Serve with lime & coriander infused rice, & cornbread.

Cheat’s Pizza Log – Day 3

Serves 4 – Prep Time: 35 mins

Cook Time: 15 mins

1 large French Baguette, cut down along the middle
2 x Onion, peeled and finely diced.

2 x Garlic Clove, peeled and grated

2 x Cans of Chopped Tomato

1 x Tablespoon, Dried Basil
1 Tablespoon, Tomato Puree
Cheddar Cheese To Sprinkle on top
400g Chorizo Sausage, cooked and sliced.


  1. Pre-heat oven to 180.c (Fan). Now, heat oil in a medium sized saucepan, to a medium/high heat. Then fry onions until soft, about 7-8 mins. Then add in the garlic, continuously stirring, fry for another minute.
  2. Then add in puree stir and cook out for another minute. Then add chop tomatoes  to the pan, bring to the boil and then simmer for 15-20 mins or until sauce has thickened. Stir in the dried herbs and cook for a further 2-3 mins. Then set aside to cool.
  3. Peel and slice chorizo, enough for the pizza. (Any remaining to be saved for tomorrow’s paella!). Spread the sauce on the bread then top with chorizo and cheese.
  4. Line on a roasting tray and bake in the oven for 10-15 mins or until the cheese has melted and started to brown.

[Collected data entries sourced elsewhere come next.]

Metabolic pathways - Pseudomonas aeruginosa PAO581 (part 8 of 10)
KEGG pathway paeo01100
Organism: Pseudomonas aeruginosa PAO581 (Prokaryotes > Bacteria > other Gammaproteobacteria > Pseudomonas)

Further reactions:
  Phenylacetic acid <=> Phenylacetaldehyde. Phenylacetaldehyde + NAD+ + H2O <=> Phenylacetic acid + NADH + H+ (R02536, EC 1.2.1.39). Catalysed by phenylacetaldehyde dehydrogenase: M801_4069.
  L-Phenylalanine <=> N-Acetyl-L-phenylalanine. Acetyl-CoA + L-Phenylalanine <=> CoA + N-Acetyl-L-phenylalanine (R00693, EC 2.3.1.53). Catalysed by L-phenylalanine/L-methionine N-acetyltransferase: M801_1417.
  L-Phenylalanine <=> L-Tyrosine. Tetrahydrobiopterin + L-Phenylalanine + Oxygen <=> Dihydrobiopterin + L-Tyrosine + H2O (R01795, EC 1.14.16.1). Catalysed by phenylalanine-4-hydroxylase: phhA (M801_900).
  4-Hydroxyphenylacetaldehyde <=> 4-Hydroxyphenylacetate. 4-Hydroxyphenylacetaldehyde + NAD+ + H2O <=> 4-Hydroxyphenylacetate + NADH + H+ (R02695, EC 1.2.1.39). Catalysed by phenylacetaldehyde dehydrogenase: M801_4069.
  4-Hydroxyphenylacetate <=> 3,4-Dihydroxyphenylacetate. 4-Hydroxyphenylacetate + Oxygen + NADH + H+ <=> 3,4-Dihydroxyphenylacetate + NAD+ + H2O (R02698, EC 1.14.14.9). Catalysed by 4-hydroxyphenylacetate 3-monooxygenase: hpaB (M801_4087); flavin reductase (NADH): hpaC.
  Mandelonitrile <=> Prunasin. Prunasin + H2O <=> Mandelonitrile + D-Glucose (R02558, EC 3.2.1.21). Catalysed by beta-glucosidase: bglX (M801_1772).
  Prunasin <=> Amygdalin. Prunasin + D-Glucose <=> Amygdalin + H2O (R02985, EC 3.2.1.21). Catalysed by beta-glucosidase: bglX.
  Quercetin <=> Isoquercitrin. Isoquercitrin + H2O <=> Quercetin + beta-D-Glucose (R13065, EC 3.2.1.21). Catalysed by beta-glucosidase: bglX.
  Itaconate <=> Itaconyl-CoA. ATP + Itaconate + CoA <=> ADP + Orthophosphate + Itaconyl-CoA (R02404, EC 6.2.1.5). Catalysed by succinyl-CoA synthetase alpha subunit: sucD; succinyl-CoA synthetase beta subunit: sucC.
  Itaconate <=> Itaconyl-CoA. Succinyl-CoA + Itaconate <=> Succinate + Itaconyl-CoA (R02407, EC 2.8.3.-). Catalysed by itaconate CoA-transferase: M801_910.
  GTP <=> GMP. GTP + H2O <=> GMP + Diphosphate (R00426, EC 3.6.1.9). Catalysed by nucleoside triphosphate diphosphatase: M801_967.
  GTP <=> Guanosine 3'-diphosphate 5'-triphosphate. ATP + GTP <=> AMP + Guanosine 3'-diphosphate 5'-triphosphate (R00429, EC 2.7.6.5). Catalysed by GTP pyrophosphokinase: M801_966; GTP diphosphokinase / guanosine-3',5'-bis(diphosphate) 3'-diphosphatase: M801_5383.
  Guanosine 3'-diphosphate 5'-triphosphate <=> Guanosine 3',5'-bis(diphosphate). Guanosine 3'-diphosphate 5'-triphosphate + H2O <=> Guanosine 3',5'-bis(diphosphate) + Orthophosphate (R03409, EC 3.6.1.11, 3.6.1.40). Catalysed by exopolyphosphatase / guanosine-5'-triphosphate,3'-diphosphate pyrophosphatase: M801_5286.
  Guanosine 3',5'-bis(diphosphate) <=> GDP. Guanosine 3',5'-bis(diphosphate) + H2O <=> GDP + Diphosphate (R00336, EC 3.1.7.2). Catalysed by GTP diphosphokinase / guanosine-3',5'-bis(diphosphate) 3'-diphosphatase: M801_5383.
  GDP <=> GTP. GTP + Pyruvate <=> GDP + Phosphoenolpyruvate (R00430, EC 2.7.1.40). Catalysed by pyruvate kinase: pyk.
  GTP <=> 3',5'-Cyclic GMP. GTP <=> 3',5'-Cyclic GMP + Diphosphate (R00434, EC 4.6.1.1). Catalysed by adenylate cyclase: M801_3195; adenylate cyclase, class 1: M801_5317.
  Guanine <=> GMP. GMP + Diphosphate <=> Guanine + 5-Phospho-alpha-D-ribose 1-diphosphate (R01229, EC 2.4.2.22, 2.4.2.8). Catalysed by hypoxanthine phosphoribosyltransferase: M801_4665; xanthine phosphoribosyltransferase: xpt (M801_5343).
  Xanthine <=> Xanthosine 5'-phosphate. Xanthosine 5'-phosphate + Diphosphate <=> Xanthine + 5-Phospho-alpha-D-ribose 1-diphosphate (R02142, EC 2.4.2.22, 2.4.2.8). Catalysed by hypoxanthine phosphoribosyltransferase: M801_4665; xanthine phosphoribosyltransferase: xpt.
  Xanthosine 5'-phosphate <=> Xanthosine. Xanthosine 5'-phosphate + H2O <=> Xanthosine + Orthophosphate (R02719, EC 3.1.3.5). Catalysed by 5'/3'-nucleotidase: surE.
  Xanthosine <=> Xanthine. Xanthosine + Orthophosphate <=> Xanthine + alpha-D-Ribose 1-phosphate (R02297, EC 2.4.2.1). Catalysed by purine/pyrimidine-nucleoside phosphorylase: M801_1617.
  dGTP <=> dGMP. dGTP + H2O <=> dGMP + Diphosphate (R01855, EC 3.6.1.-). Catalysed by XTP/dITP diphosphohydrolase: rdgB (M801_397).
  dGTP <=> Deoxyguanosine. dGTP + H2O <=> Deoxyguanosine + Triphosphate (R01856, EC 3.1.5.1). Catalysed by dGTPase: dgt (M801_1164), M801_3015.
  Deoxyguanosine <=> dGMP. dGMP + H2O <=> Deoxyguanosine + Orthophosphate (R01968, EC 3.1.3.5). Catalysed by 5'/3'-nucleotidase: surE.
  GTP <=> dGTP. GTP + Formate <=> dGTP + CO2 + H2O (R11633, EC 1.1.98.6). Catalysed by ribonucleoside-triphosphate reductase (formate): nrdD (M801_1981).
  Dihydrofolate <=> Folate. Dihydrofolate + NAD+ <=> Folate + NADH + H+ (R02235, EC 1.5.1.3). Catalysed by dihydrofolate reductase: M801_359.
  Folate <=> Tetrahydrofolate. Tetrahydrofolate + 2 NAD+ <=> Folate + 2 NADH + 2 H+ (R00937, EC 1.5.1.3). Catalysed by dihydrofolate reductase: M801_359.
  Tetrahydrofolate <=> 10-Formyltetrahydrofolate. 10-Formyltetrahydrofolate + H2O <=> Formate + Tetrahydrofolate (R00944, EC 3.5.1.10). Catalysed by formyltetrahydrofolate deformylase: purU (M801_4322), M801_5471.
  Folinic acid <=> 5,10-Methenyltetrahydrofolate. ATP + Folinic acid + H+ <=> ADP + Orthophosphate + 5,10-Methenyltetrahydrofolate (R02301, EC 6.3.3.2). Catalysed by 5-formyltetrahydrofolate cyclo-ligase: M801_5271.
  Tetrahydrofolate <=> 10-Formyltetrahydrofolate. L-Methionyl-tRNA + 10-Formyltetrahydrofolate <=> Tetrahydrofolate + N-Formylmethionyl-tRNA (R03940, EC 2.1.2.9). Catalysed by methionyl-tRNA formyltransferase: fmt (M801_18).
  Tetrahydrofolate <=> 5,10-Methenyltetrahydrofolate. 5'-Phosphoribosylglycinamide + 5,10-Methenyltetrahydrofolate + H2O <=> 5'-Phosphoribosyl-N-formylglycinamide + Tetrahydrofolate (R04326, EC 2.1.2.2). Catalysed by phosphoribosylglycinamide formyltransferase 1: purN.
  Folate <=> Tetrahydrofolate. Tetrahydrofolate + 2 NADP+ <=> Folate + 2 NADPH + 2 H+ (R00940, EC 1.5.1.3). Catalysed by dihydrofolate reductase: M801_359.
  Dihydrofolate <=> Folate. Dihydrofolate + NADP+ <=> Folate + NADPH + H+ (R02236, EC 1.5.1.3). Catalysed by dihydrofolate reductase: M801_359.
  L-Methionine <=> Methanethiol. O-Acetyl-L-homoserine + Methanethiol <=> L-Methionine + Acetate (R00651, EC 2.5.1.49). Catalysed by O-acetylhomoserine (thiol)-lyase: M801_5063.
  Thiosulfate <=> Sulfite. Thiosulfate + Cyanide ion <=> Sulfite + Thiocyanate (R01931, EC 2.8.1.1). Catalysed by thiosulfate/3-mercaptopyruvate sulfurtransferase: M801_1331, rhdA; thiosulfate sulfurtransferase: M801_604.
  P1,P4-Bis(5'-adenosyl)tetraphosphate <=> ADP. P1,P4-Bis(5'-adenosyl)tetraphosphate + H2O <=> 2 ADP (R00125, EC 3.6.1.41). Catalysed by bis(5'-nucleosyl)-tetraphosphatase (symmetrical): apaH (M801_605).
  AMP <=> Adenine. AMP + H2O <=> Adenine + D-Ribose 5-phosphate (R00182, EC 3.2.2.4). Catalysed by AMP nucleosidase: amn (M801_3966); pyrimidine/purine-5'-nucleotide nucleosidase: M801_4113.
  Adenosine <=> Adenine. Adenosine + Orthophosphate <=> Adenine + alpha-D-Ribose 1-phosphate (R01561, EC 2.4.2.1). Catalysed by purine-nucleoside/S-methyl-5'-thioadenosine phosphorylase / adenosine deaminase: M801_1509, M801_4557; purine/pyrimidine-nucleoside phosphorylase: M801_1617.
  AMP <=> Adenine. AMP + Diphosphate <=> Adenine + 5-Phospho-alpha-D-ribose 1-diphosphate (R00190, EC 2.4.2.7). Catalysed by adenine phosphoribosyltransferase: apt (M801_1584).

Serve with rocket/salad leaves and cherry tomatoes.

Leftover’s Chicken & Chorizo Paella –  Day 4
Serves 4

Time: 40 Mins

1 Tablespoon Smoked Paprika

1 Teaspoon Chilli Powder

900 ml Chicken stock

125 g (4oz) Chorizo, peeled, cut into small chunks

1 medium onion, roughly chopped

1 yellow pepper, thinly sliced

1 garlic clove, crushed

300g Long grain rice (Easy cook, or jasmine rice will do)

50 ml Dry white wine (optional)

100 g (3½oz) frozen peas

400 g Leftover Cooked Chicken, shredded

2 tbsp. freshly chopped parsley (optional)

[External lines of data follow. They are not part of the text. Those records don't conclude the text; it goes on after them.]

One subsystem of cmtKEGGModel (sysbiomics/Cordyceps_militaris-GEM), a genome-scale metabolic model of an organism or community that the file does not name: 3 reactions and 5 genes.

- Oxygen + H+ + N-Methylputrescine ⇌ Ammonia + Hydrogen peroxide + 1-Methylpyrrolinium in the system. primary-amine oxidase (EC 1.4.3.21), encoded by (CCM_02614) or (CCM_05218) or (CCM_06912) or (CCM_08193).
- H2O + Oxygen + Cadaverine ⇌ Ammonia + Hydrogen peroxide + 5-Aminopentanal in the system. primary-amine oxidase (EC 1.4.3.21), encoded by (CCM_02614) or (CCM_05218) or (CCM_06912) or (CCM_08193).
- H2O + Cocaine ⇌ Benzoate + Ecgonine methyl ester in the system. cocaine benzoylhydrolase (EC 3.1.1.1, 3.1.1.84), encoded by CCM_04930.

Genes: CCM_02614, CCM_05218, CCM_06912, CCM_08193, CCM_04930

Subsystem: Tropane, piperidine and pyridine alkaloid biosynthesis
Cysteine Metabolism in Escherichia coli str. K-12 substr. MG1655
Subsystem of Model Exported from COBRA Toolbox (cnapy-org/CNApy-projects), a genome-scale metabolic model of Escherichia coli str. K-12 substr. MG1655. It holds 8 reactions and 16 genes.
The model file names no subsystems; reactions are grouped by the subsystem or pathway that their identifiers have in BiGG, VMH, KEGG or MetaCyc.

reaction | equation | compartment | EC | gene rule | PMID
SADT2: Sulfate adenyltransferase | ATP + H2O + Sulfate + GTP → Phosphate + GDP + Diphosphate + Adenosine 5'-phosphosulfate | cytoplasm | 2.7.7.4 | cysD and cysN | -
ADSK: Adenylyl-sulfate kinase | ATP + Adenosine 5'-phosphosulfate → H+ + ADP + 3'-Phosphoadenylyl sulfate | cytoplasm | 2.7.1.25 | cysC | -
PAPSR: Phosphoadenylyl-sulfate reductase (thioredoxin) | 3'-Phosphoadenylyl sulfate + Reduced thioredoxin → 2 H+ + Sulfite + Oxidized thioredoxin + Adenosine 3',5'-bisphosphate | cytoplasm | 1.8.4.8 | (trxC and cysH) or (trxA and cysH) | -
BPNT: 3',5'-bisphosphate nucleotidase | Adenosine 3',5'-bisphosphate + H2O → Phosphate + AMP | cytoplasm | 3.1.3.7, 3.1.3.97 | cysQ | -
SULR: Sulfite reductase (NADPH2) | 5 H+ + Sulfite + 3 Nicotinamide adenine dinucleotide phosphate - reduced → Hydrogen sulfide + 3 Nicotinamide adenine dinucleotide phosphate + 3 H2O | cytoplasm | 1.8.1.2 | cysJ and cysI | -
CYSS: Cysteine synthase | Hydrogen sulfide + O-Acetyl-L-serine → Acetate + H+ + L-Cysteine | cytoplasm | 2.5.1.47, 2.5.1.65 | cysM or cysK | -
PAPSR2: Phosphoadenylyl-sulfate reductase (glutaredoxin) | Glutaredoxin (reduced) + 3'-Phosphoadenylyl sulfate → 2 H+ + Sulfite + Adenosine 3',5'-bisphosphate + Glutaredoxin (oxidized) | cytoplasm | 1.8.4.8 | (grxC and cysH) or (grxA and cysH) or (grxB and cysH) or (grxD and cysH) | -
SERAT: Serine O-acetyltransferase | L-Serine + Acetyl-CoA ⇌ O-Acetyl-L-serine + Coenzyme A | cytoplasm | 2.3.1.30 | cysE | -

Lemon wedges for squeezing


  1. Put Paprika into the chicken stock and mix. Set aside. (This will help bring the colour). In a deep frying pan or wide shallow saucepan, gently fry the chorizo for 2-3 mins until the oil has seeped out. Then remove from the pan and set aside, leaving the remaining oil in the pan. Add the onion and peppers, cook for 5 mins, then add the garlic and cook for 1 min longer.
  2. Stir in the chilli powder, and rice and cook for 1 minute making sure the rice is covered in the oil. If using wine add this now. Then add the paprika chicken stock. Bring to the boil then lower to a simmer for 20 mins until the stock has been absorbed and the rice is cooked.
  3. Stir in the chicken and peas, cook for 2 mins. Then remove from heat , cover and leave to stand for 5 mins.

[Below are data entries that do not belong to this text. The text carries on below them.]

Nucleotide interconversion in Enterococcus faecalis TX0309B
Subsystem of AGORA2 Enterococcus faecalis TX0309B, a genome-scale metabolic model of Enterococcus faecalis TX0309B, version 2.01. It holds 76 reactions and 56 genes.

- 2,3-cyclic UMP(1-) + Water => 3-UMP(2-) + proton in the cytosol. 2,3-Cyclic UMP 3-nucleotidohydrolase (EC 3.1.4.16), encoded by WP_002399838.1 or HMPREF9507_RS15515 or HMPREF9507_RS03770.
- 2,3-Cyclic CMP + Water => 3-cmp + proton in the cytosol. 2,3-Cyclic CMP 3-nucleotidohydrolase (EC 3.1.4.16), encoded by HMPREF9507_RS15515 or WP_002399838.1 or HMPREF9507_RS03770.
- 2,3-Cyclic AMP + Water => 3-AMP(2-) + proton in the cytosol. 2,3-Cyclic AMP 3-nucleotidohydrolase (EC 3.1.4.16), encoded by HMPREF9507_RS15515 or WP_002399838.1 or HMPREF9507_RS03770.
- 2,3-Cyclic GMP + Water => 3-GMP + proton in the cytosol. 2,3-Cyclic GMP 3-nucleotidohydrolase (EC 3.1.4.16), encoded by WP_002399838.1 or HMPREF9507_RS15515 or HMPREF9507_RS03770.
- AMP + ATP <=> 2 ADP in the cytosol. Adenylate Kinase (EC 2.7.4.3), encoded by 749504.3.2711_17.peg.
- AMP + GTP <=> ADP + GDP in the cytosol. Adentylate Kinase (GTP) (EC 2.7.4.10, 2.7.4.4), encoded by 749504.3.2711_17.peg.
- ATP => 3,5-cyclic AMP(1-) + Diphosphate in the cytosol. Adenylate Cyclase (EC 4.6.1.1), encoded by HMPREF9507_RS15950 or HMPREF9507_RS15950.
- ADPribose + Water => AMP + 2 proton + alpha-D-Ribose 5-phosphate in the cytosol. ADPribose Diphosphatase (EC 3.6.1.13), encoded by HMPREF9507_RS16345 or WP_002356449.1.
- Water + adenosine 3,5-bismonophosphate(4-) => AMP + hydrogenphosphate in the cytosol. 3, 5-Bisphosphate Nucleotidase (EC 3.1.3.7, 3.1.3.97), no gene assigned.
- ATP + Cytidine => ADP + CMP + proton in the cytosol. ATPcytidine 5-Phosphotransferase (EC 2.7.1.213, 2.7.1.48), encoded by HMPREF9507_RS09205 or WP_002355702.1.
- Cytidine + GTP => CMP + GDP + proton in the cytosol. cytidine kinase (GTP) (EC 2.7.1.213, 2.7.1.48), encoded by HMPREF9507_RS09205 or WP_002355702.1.
- ATP + CMP <=> ADP + CDP in the cytosol. Cytidylate Kinase (CMP) (EC 2.7.4.14, 2.7.4.25), encoded by WP_002357612.1 or HMPREF9507_RS06500.
- AMP + CTP <=> ADP + CDP in the cytosol. adenylate kinase (CTP), encoded by 749504.3.2711_17.peg.
- ATP + CDP <=> ADP + CTP in the cytosol. Nucleoside-Diphosphate Kinase (ATP:CDP) (EC 2.7.4.6), encoded by HMPREF9507_RS14105 or WP_002381321.1.
- CTP + Reduced thioredoxin => dCTP + Water + Oxidized thioredoxin in the cytosol. ribonucleoside-triphosphate reductase (CTP) (EC 1.17.4.2), encoded by HMPREF9507_RS16595.
- AMP + dCTP <=> ADP + dCDP in the cytosol. adenylate kinase (dCTP), encoded by 749504.3.2711_17.peg.
- ATP + dCMP <=> ADP + dCDP in the cytosol. Cytidylate Kinase (dCMP) (EC 2.7.4.13, 2.7.4.14, 2.7.4.25), encoded by WP_002357612.1 or HMPREF9507_RS06500.
- ATP + dCDP <=> ADP + dCTP in the cytosol. Nucleoside-Diphosphate Kinase (ATP:dCDP) (EC 2.7.4.6), encoded by HMPREF9507_RS14105 or WP_002381321.1.
- CDP + Reduced thioredoxin => dCDP + Water + Oxidized thioredoxin in the cytosol. Ribonucleoside-Diphosphate Reductase (CDP) (EC 1.17.4.1), encoded by (HMPREF9507_RS11055 or HMPREF9507_RS06765) and HMPREF9507_RS11065 and HMPREF9507_RS11060.
- ATP + Deoxyuridine => ADP + dUMP + proton in the cytosol. Deoxyuridine Kinase (ATP:Deoxyuridine) (EC 2.7.1.145, 2.7.1.21), encoded by HMPREF9507_RS12085 or WP_002387135.1.
- dUMP + 5,10-Methylenetetrahydrofolate => 7,8-Dihydrofolate + dTMP in the cytosol. Thymidylate Synthase (EC 2.1.1.45), encoded by 749504.3.517_20.peg.
- ATP + dTMP => ADP + dTDP in the cytosol. DTMP Kinase (EC 2.7.4.12, 2.7.4.13, 2.7.4.9), encoded by WP_002356366.1 or HMPREF9507_RS16645.
- AMP + dTTP <=> ADP + dTDP in the cytosol. adenylate kinase (dTTP), encoded by 749504.3.2711_17.peg.
- ATP + dTDP <=> ADP + dTTP in the cytosol. Nucleoside-Diphosphate Kinase (ATP:dTDP) (EC 2.7.4.6), encoded by HMPREF9507_RS14105 or WP_002381321.1.
- ATP + dUMP <=> ADP + dUDP in the cytosol. ATP:dUMP Phosphotransferase (EC 3.2.1.18), encoded by HMPREF9507_RS04400 or WP_002354915.1 or HMPREF9507_RS19115 or WP_002387147.1.
- AMP + dUTP <=> ADP + dUDP in the cytosol. adenylate kinase (dUTP), encoded by 749504.3.2711_17.peg.
- ATP + dUDP <=> ADP + dUTP in the cytosol. Nucleoside-Diphosphate Kinase (ATP:dUDP) (EC 2.7.4.6), encoded by HMPREF9507_RS14105 or WP_002381321.1.
- Deoxyuridine + hydrogenphosphate <=> 2-Deoxy-D-ribose 1-phosphate + uracil in the cytosol. Deoxyuridine Phosphorylase (EC 2.4.2.1, 2.4.2.2, 2.4.2.3, 2.4.2.4), encoded by (HMPREF9507_RS17545 or HMPREF9507_RS17550) or (WP_002356165.1 or HMPREF9507_RS17495) or (WP_002356180.1 or WP_002359338.1).
- Water + Inosine => Hypoxanthine + D-ribose in the cytosol. Inosine hydrolase (EC 3.2.2.8), encoded by WP_002379714.1 or HMPREF9507_RS13030.
- Water + Hypoxanthine + Nicotinamide adenine dinucleotide => proton + Nicotinamide adenine dinucleotide - reduced + Xanthine in the cytosol. hypoxanthine dehydrogenase (EC 1.17.1.4), encoded by HMPREF9507_RS12155 or HMPREF9507_RS12155.
- hydrogenphosphate + xanthosine <=> alpha-D-Ribose 1-phosphate + Xanthine in the cytosol. Purine-Nucleoside Phosphorylase (Xanthosine) (EC 2.4.2.-, 2.4.2.1), encoded by (HMPREF9507_RS17545 or HMPREF9507_RS17550) or (WP_002359338.1 or WP_002356180.1).
- Adenosine + hydrogenphosphate <=> Adenine + alpha-D-Ribose 1-phosphate in the cytosol. Purine-Nucleoside Phosphorylase (Adenosine) (EC 2.4.2.1), encoded by (HMPREF9507_RS17550 or HMPREF9507_RS17545) or (WP_002356180.1 or WP_002359338.1).
- Adenine + Water + proton => Hypoxanthine + Ammonium in the cytosol. adenine deaminase (EC 3.5.4.2), encoded by HMPREF9507_RS08105 or WP_002386644.1.
- ATP + GDP <=> ADP + GTP in the cytosol. Nucleoside-Diphosphate Kinase (ATP:GDP) (EC 2.7.4.6), encoded by HMPREF9507_RS14105 or WP_002381321.1.
- ATP + dIDP <=> ADP + dITP(4-) in the cytosol. Nucleoside-Diphosphate Kinase (ATP:DIDP) (EC 2.7.4.6), encoded by WP_002381321.1.
- ATP + UDP <=> ADP + UTP in the cytosol. Nucleoside-Diphosphate Kinase (ATP:UDP) (EC 2.7.4.6), encoded by 749504.3.2006_16.peg.
- ATP + Ammonium + UTP => ADP + CTP + 2 proton + hydrogenphosphate in the cytosol. CTP Synthase (NH3) (EC 6.3.4.2), encoded by HMPREF9507_RS17100.
- Cytidine + UTP => CMP + proton + UDP in the cytosol. UTPcytidine 5-phosphotransferase (EC 2.7.1.48), encoded by HMPREF9507_RS09205 or WP_002355702.1.
- Reduced thioredoxin + UTP => dUTP + Water + Oxidized thioredoxin in the cytosol. ribonucleoside-triphosphate reductase (UTP) (EC 1.17.4.2), encoded by HMPREF9507_RS16595.
- AMP + UTP <=> ADP + UDP in the cytosol. Uridine triphosphate:AMP phosphotransferase (EC 2.7.4.10), encoded by 749504.3.2711_17.peg.
- ATP + Nucleoside phosphate <=> ADP + Nucleoside diphosphate in the cytosol. ATP:nucleoside-phosphate phosphotransferase, encoded by WP_002387147.1 or HMPREF9507_RS19115 or WP_002354915.1 or HMPREF9507_RS04400.
- AMP + Water => Adenosine + hydrogenphosphate in the cytosol. 5-Nucleotidase (AMP) (EC 3.1.3.5), encoded by WP_002399507.1 or HMPREF9507_RS15515.
- Adenosine + ATP => ADP + AMP + proton in the cytosol. Adenosine Kinase (EC 2.7.1.20, 2.7.1.74), encoded by WP_002387006.1 or HMPREF9507_RS14865.
- ADP + Reduced thioredoxin => dADP + Water + Oxidized thioredoxin in the cytosol. Ribonucleoside-Diphosphate Reductase (ADP) (EC 1.17.4.1), encoded by HMPREF9507_RS11060 and HMPREF9507_RS11065 and (HMPREF9507_RS11055 or HMPREF9507_RS06765).
- AMP + dATP <=> ADP + dADP in the cytosol. adenylate kinase (dATP), encoded by 749504.3.2711_17.peg.
- dATP + GMP <=> dADP + GDP in the cytosol. guanylate kinase (GMPdATP) (EC 2.7.4.8), encoded by WP_002387147.1 or HMPREF9507_RS04400 or WP_002354915.1 or HMPREF9507_RS19115.
- ATP + dADP <=> ADP + dATP in the cytosol. Nucleoside-Diphosphate Kinase (ATP:dADP) (EC 2.7.4.6), encoded by HMPREF9507_RS14105 or WP_002381321.1.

    ***Serve with parsley and lemon wedges 

Jumbo Fish Hot Dogs Day 5

Serves 6

Time: 20 Mins


6 x Large Frozen Battered Fish Fingers (Tesco do some lovely ones)
6 x Brioche Hot Dog Rolls
1 x Can of Mushy Peas

1 x Small bunch of Fresh Mint

1 x Lemon 

2 x Gem Lettuce Head (Or an iceberg)

1 x Red Onion


½ A bunch of Spring Onions


  1. Cook Fish Fingers to Packet instructions.
  2. Meanwhile, finely Chop mint, add it to a pan with mushy peas and lemon juice. Bring to temperature, then set aside.
  3. Finely slice red onion, spring onion, and lettuce and set aside.
  4. Open hotdog rolls, using a spoon smear some mayonnaise along the inside, then repeat with the mushy peas. Then place the hot large fish finger on top.
  5. Top the Fish Finger Hot Dog with lettuce, red onion and spring onion. Enjoy!

**Top Tip Serve with wedges or sweet potato fries. And add some curry sauce for a real chip shop experience.